One step ahead of the virus

  • SARS and Nipah in Kerala: The SARS and Nipah virus outbreak in Kerala in 2018 were crises that required short bursts of professional activity. Our healthcare systems coped with them.
    • But endemic diseases, even influenza, that has a vaccine, require sustained interventions.
  • Test for the country’s healthcare system: Herein lies the test for the country’s healthcare system.
    • It has often been seen that the system is not able to sustain its initial momentum.
    • There is a possibility that COVID-19 could follow the path taken by the HINI influenza – after the epidemic died down, the disease became endemic.
    • The country’s healthcare system has to prepare for that.
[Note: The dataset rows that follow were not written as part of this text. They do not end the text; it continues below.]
40. R  Hydroxyacyl CoANADP oxidoreductase
   3 Oxophenyldecanoyl CoA + H+ + NADPH <=> 3 Hydroxyphenyldecanoyl CoA + NADP+  (cytosol)
   Genes: k141_37_296

41. R hydroxy phenyl acyl CoA thioesterase  Phenyl C100
   3 Hydroxyphenyldecanoyl CoA + H2O => 3 Hydroxy 10 phenyldecanoic acid + CoA + H+  (cytosol)

42. R 3 Hydroxyacid Acyl CoA Synthetase  Phenyl C100
   3 Hydroxy 10 phenyldecanoic acid + ATP + CoA => 3 Hydroxyphenyldecanoyl CoA + AMP + Diphosphate  (cytosol)
   Genes: k141_28_73

43. R  Hydroxyacyl CoANADP oxidoreductase
   3 Oxophenylbutanoyl CoA + H+ + NADPH <=> 3 Hydroxyphenylbutanoyl CoA + NADP+  (cytosol)
   Genes: k141_37_296

44. R hydroxy phenyl acyl CoA thioesterase  Phenyl C40
   3 Hydroxyphenylbutanoyl CoA + H2O => 3 Hydroxyphenylbutanoic acid + CoA + H+  (cytosol)

45. R 3 Hydroxyacid Acyl CoA Synthetase  Phenyl C40
   3 Hydroxyphenylbutanoic acid + ATP + CoA => 3 Hydroxyphenylbutanoyl CoA + AMP + Diphosphate  (cytosol)
   Genes: k141_28_73

46. R  Hydroxyacyl CoANADP oxidoreductase
   3 Oxophenylpentanoyl CoA + H+ + NADPH <=> 3 Hydroxyphenylpentanoyl CoA + NADP+  (cytosol)
   Genes: k141_37_296

47. R hydroxy phenyl acyl CoA thioesterase  Phenyl C50
   3 Hydroxyphenylpentanoyl CoA + H2O => 3 Hydroxy 5 phenylpentanoic acic + CoA + H+  (cytosol)

48. R 3 Hydroxyacid Acyl CoA Synthetase  Phenyl C50
   3 Hydroxy 5 phenylpentanoic acic + ATP + CoA => 3 Hydroxyphenylpentanoyl CoA + AMP + Diphosphate  (cytosol)
   Genes: k141_28_73

49. R  Hydroxyacyl CoANADP oxidoreductase
   3 Oxophenylhexanoyl CoA + H+ + NADPH <=> 3 Hydroxyphenylhexanoyl CoA + NADP+  (cytosol)
   Genes: k141_37_296

50. R hydroxy phenyl acyl CoA thioesterase  Phenyl C60
   3 Hydroxyphenylhexanoyl CoA + H2O => 3 Hydroxy 6 phenylhexanoic acid + CoA + H+  (cytosol)

51. R 3 Hydroxyacid Acyl CoA Synthetase  Phenyl C60
   3 Hydroxy 6 phenylhexanoic acid + ATP + CoA => 3 Hydroxyphenylhexanoyl CoA + AMP + Diphosphate  (cytosol)
   Genes: k141_28_73

52. R  Hydroxyacyl CoANADP oxidoreductase
   3 Oxophenylheptanoyl CoA + H+ + NADPH <=> 3 Hydroxyphenylheptanoyl CoA + NADP+  (cytosol)
   Genes: k141_37_296

53. R hydroxy phenyl acyl CoA thioesterase  Phenyl C70
   3 Hydroxyphenylheptanoyl CoA + H2O => 3 Hydroxy 7 phenylheptanoic acid + CoA + H+  (cytosol)

54. R 3 Hydroxyacid Acyl CoA Synthetase  Phenyl C70
   3 Hydroxy 7 phenylheptanoic acid + ATP + CoA => 3 Hydroxyphenylheptanoyl CoA + AMP + Diphosphate  (cytosol)
   Genes: k141_28_73

55. R  Hydroxyacyl CoANADP oxidoreductase
   3 Oxophenyloctanoyl CoA + H+ + NADPH <=> 3 Hydroxyphenyloctanoyl CoA + NADP+  (cytosol)
   Genes: k141_37_296

56. R hydroxy phenyl acyl CoA thioesterase  Phenyl C80
   3 Hydroxyphenyloctanoyl CoA + H2O => 3 Hydroxy 8 phenyloctanoic acid + CoA + H+  (cytosol)

57. R 3 Hydroxyacid Acyl CoA Synthetase  Phenyl C80
   3 Hydroxy 8 phenyloctanoic acid + ATP + CoA => 3 Hydroxyphenyloctanoyl CoA + AMP + Diphosphate  (cytosol)
   Genes: k141_28_73

58. R  Hydroxyacyl CoANADP oxidoreductase
   3 Oxophenylnonanoyl CoA + H+ + NADPH <=> 3 Hydroxyphenylnonanoyl CoA + NADP+  (cytosol)
   Genes: k141_37_296

59. R hydroxy phenyl acyl CoA thioesterase  Phenyl C90
   3 Hydroxyphenylnonanoyl CoA + H2O => 3 Hydroxy 9 phenylnonanoic acid + CoA + H+  (cytosol)

60. R 3 Hydroxyacid Acyl CoA Synthetase  Phenyl C90
   3 Hydroxy 9 phenylnonanoic acid + ATP + CoA => 3 Hydroxyphenylnonanoyl CoA + AMP + Diphosphate  (cytosol)
   Genes: k141_28_73

61. R  Hydroxyacyl CoANADP oxidoreductase
   3 Oxo 6 acetylthiohexanoyl CoA + H+ + NADPH <=> 3 Hydroxy 6 acetylthiohexanoyl CoA + NADP+  (cytosol)
   Genes: k141_37_296

62. R hydroxy acetylthio acyl CoA thioesterase  Acetylthio C60
   3 Hydroxy 6 acetylthiohexanoyl CoA + H2O => 3 Hydroxy 6acetylthiohexanoic acid + CoA + H+  (cytosol)

63. R 3 Hydroxyacid Acyl CoA Synthetase  Acetylthio C60
   3 Hydroxy 6acetylthiohexanoic acid + ATP + CoA => 3 Hydroxy 6 acetylthiohexanoyl CoA + AMP + Diphosphate  (cytosol)
   Genes: k141_28_73

64. R 3 Hydroxyacid Acyl CoA Synthetase  C101
   3 Hydroxy 4Z decenic acid + ATP + CoA => 3 Hydroxy 4Z decenoyl CoA + AMP + Diphosphate  (cytosol)
   Genes: k141_28_73 or k141_42_161

65. R hydroxy phenyl acyl CoA thioesterase  C101
   3 Hydroxy 4Z decenoyl CoA + H2O => 3 Hydroxy 4Z decenic acid + CoA + H+  (cytosol)

66. R 3 Hydroxyacid Acyl CoA Synthetase  C160
   3 Hydroxyhexadecanoic acid + ATP + CoA => 3 Hydroxyhexadecanoyl CoA + AMP + Diphosphate  (cytosol)
   Genes: k141_28_73 or k141_42_161

67. R hydroxy acyl CoA thioesterase  C160
   3 Hydroxyhexadecanoyl CoA + H2O => 3 Hydroxyhexadecanoic acid + CoA + H+  (cytosol)

68. R 3 Hydroxyacid Acyl CoA Synthetase  C50
   3 Hydroxypentanoic acid + ATP + CoA => 3 Hydroxpypentoyl CoA + AMP + Diphosphate  (cytosol)
   Genes: k141_28_73 or k141_42_161

69. 3 hydroxyacyl Coa dehydratase   3R  3 hydroxypentanoyl CoA
   3 Hydroxpypentoyl CoA <=> H2O + Pent-2-enoyl-CoA  (cytosol)

70. R hydroxy acyl CoA thioesterase  C50
   3 Hydroxpypentoyl CoA + H2O => 3 Hydroxypentanoic acid + CoA + H+  (cytosol)

71. R 3 Hydroxyacid Acyl CoA Synthetase  Acetylthio C40
   3 Hydroxy 4 acetylthiobutanoic acid + ATP + CoA => 3 Hydroxy 4 acetylthiobutanyl CoA + AMP + Diphosphate  (cytosol)
   Genes: k141_28_73

72. R hydroxy acetylthio acyl CoA thioesterase  Acetylthio C40
   3 Hydroxy 4 acetylthiobutanyl CoA + H2O => 3 Hydroxy 4 acetylthiobutanoic acid + CoA + H+  (cytosol)

Genes: k141_28_73, k141_42_161, k141_37_296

In other words, it has to be one step ahead of the virus.

Way forward

  • Equipping district hospitals: Every district hospital must be equipped to diagnose infections caused by serious communicable diseases — these affect the lungs, brain, liver and kidneys.
    • The system should also ensure that healthcare personnel do not get infected.
  • Allocate 5% of GDP to health budget: The country needs to allocate 5 per cent of the GDP to the health budget to have a health management system that can take care of public health emergencies such as the COVID-19 outbreak — and its aftermath.
  • Unified control machinery: A unified command and control machinery, under the prime minister’s guidance, to control the spread of COVID-19 is overdue by at least six weeks in the country.
  • Define the tasks of various authorities: The tasks of the Directorate-General of Health Services, National Centre for Disease Control, Indian Council of Medical Research, National Health Mission and state health ministries must be clearly defined.
  • The mechanism for coordination: Most importantly, a mechanism for coordination between these agencies should be set up to deal with the COVID-19 threat.

Conclusion

The COVID-19 pandemic has repercussions beyond the biomedical sector — it impinges on industry, transport, finance, banking and education sectors. All of them must act in unison.